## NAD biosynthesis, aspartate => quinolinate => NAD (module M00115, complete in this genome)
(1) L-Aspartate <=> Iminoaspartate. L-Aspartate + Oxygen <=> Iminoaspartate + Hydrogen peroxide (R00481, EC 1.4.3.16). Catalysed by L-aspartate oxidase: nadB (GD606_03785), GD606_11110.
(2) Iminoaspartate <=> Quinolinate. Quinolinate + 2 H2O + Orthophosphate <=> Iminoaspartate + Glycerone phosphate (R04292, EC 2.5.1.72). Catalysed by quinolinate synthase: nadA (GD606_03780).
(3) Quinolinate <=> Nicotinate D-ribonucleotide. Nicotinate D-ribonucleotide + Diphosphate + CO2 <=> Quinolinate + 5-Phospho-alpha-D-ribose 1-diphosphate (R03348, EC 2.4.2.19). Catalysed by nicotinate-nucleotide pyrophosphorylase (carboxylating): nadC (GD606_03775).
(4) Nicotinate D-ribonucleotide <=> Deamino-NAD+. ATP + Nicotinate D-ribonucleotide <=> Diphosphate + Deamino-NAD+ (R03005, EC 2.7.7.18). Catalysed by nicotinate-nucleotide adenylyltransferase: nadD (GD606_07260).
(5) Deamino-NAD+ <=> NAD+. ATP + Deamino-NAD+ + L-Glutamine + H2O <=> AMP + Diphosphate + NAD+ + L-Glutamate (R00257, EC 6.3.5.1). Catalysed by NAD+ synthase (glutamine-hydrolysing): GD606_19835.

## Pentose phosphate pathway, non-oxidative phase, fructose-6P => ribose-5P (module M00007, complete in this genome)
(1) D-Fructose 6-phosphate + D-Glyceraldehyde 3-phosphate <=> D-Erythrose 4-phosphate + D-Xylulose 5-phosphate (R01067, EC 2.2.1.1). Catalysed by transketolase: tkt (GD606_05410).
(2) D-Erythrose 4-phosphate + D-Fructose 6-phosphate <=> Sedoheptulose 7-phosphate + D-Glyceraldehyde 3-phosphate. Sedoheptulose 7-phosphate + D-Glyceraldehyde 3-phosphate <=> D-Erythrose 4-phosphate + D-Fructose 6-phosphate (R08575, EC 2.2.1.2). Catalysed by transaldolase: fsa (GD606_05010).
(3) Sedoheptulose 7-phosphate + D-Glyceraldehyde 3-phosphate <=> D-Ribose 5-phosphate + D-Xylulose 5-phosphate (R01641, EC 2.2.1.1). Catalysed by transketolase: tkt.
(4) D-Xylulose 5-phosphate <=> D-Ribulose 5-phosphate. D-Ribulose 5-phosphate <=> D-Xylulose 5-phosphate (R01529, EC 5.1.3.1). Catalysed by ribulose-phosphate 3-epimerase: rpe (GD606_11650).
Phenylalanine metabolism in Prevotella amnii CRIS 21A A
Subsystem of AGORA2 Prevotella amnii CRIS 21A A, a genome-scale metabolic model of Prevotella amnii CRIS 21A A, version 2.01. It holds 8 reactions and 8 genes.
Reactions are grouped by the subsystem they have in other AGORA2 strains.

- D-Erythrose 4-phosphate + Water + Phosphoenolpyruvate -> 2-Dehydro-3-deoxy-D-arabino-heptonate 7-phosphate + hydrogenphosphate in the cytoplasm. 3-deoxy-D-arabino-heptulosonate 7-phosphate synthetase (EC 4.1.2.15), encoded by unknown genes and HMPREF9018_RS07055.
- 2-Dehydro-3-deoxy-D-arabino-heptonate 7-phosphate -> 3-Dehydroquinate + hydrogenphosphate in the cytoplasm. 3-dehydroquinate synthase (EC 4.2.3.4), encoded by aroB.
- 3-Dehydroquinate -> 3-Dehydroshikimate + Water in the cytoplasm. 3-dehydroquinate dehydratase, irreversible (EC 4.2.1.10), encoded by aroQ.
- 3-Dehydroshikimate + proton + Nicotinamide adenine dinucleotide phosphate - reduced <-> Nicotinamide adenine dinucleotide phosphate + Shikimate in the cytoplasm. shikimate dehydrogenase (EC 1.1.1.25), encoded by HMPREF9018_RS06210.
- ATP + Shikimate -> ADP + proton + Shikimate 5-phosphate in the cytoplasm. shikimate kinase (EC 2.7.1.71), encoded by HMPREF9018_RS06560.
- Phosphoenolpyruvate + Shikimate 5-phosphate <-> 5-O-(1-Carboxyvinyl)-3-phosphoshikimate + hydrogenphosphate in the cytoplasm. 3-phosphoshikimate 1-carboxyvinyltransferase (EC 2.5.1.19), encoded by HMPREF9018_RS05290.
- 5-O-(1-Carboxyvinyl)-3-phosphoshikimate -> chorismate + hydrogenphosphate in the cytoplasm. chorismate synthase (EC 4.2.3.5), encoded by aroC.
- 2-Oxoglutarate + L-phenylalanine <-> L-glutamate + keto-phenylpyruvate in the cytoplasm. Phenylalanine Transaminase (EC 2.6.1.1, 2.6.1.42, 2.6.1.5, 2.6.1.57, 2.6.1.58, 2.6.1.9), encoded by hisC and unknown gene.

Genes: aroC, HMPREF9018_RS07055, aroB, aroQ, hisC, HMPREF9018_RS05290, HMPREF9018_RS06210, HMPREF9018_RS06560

◆ DIRECTIONS: If a line in the records includes the string "transketolase", copy it.

◆ EXERCISE ANSWER:
(1) D-Fructose 6-phosphate + D-Glyceraldehyde 3-phosphate <=> D-Erythrose 4-phosphate + D-Xylulose 5-phosphate (R01067, EC 2.2.1.1). Catalysed by transketolase: tkt (GD606_05410).
(3) Sedoheptulose 7-phosphate + D-Glyceraldehyde 3-phosphate <=> D-Ribose 5-phosphate + D-Xylulose 5-phosphate (R01641, EC 2.2.1.1). Catalysed by transketolase: tkt.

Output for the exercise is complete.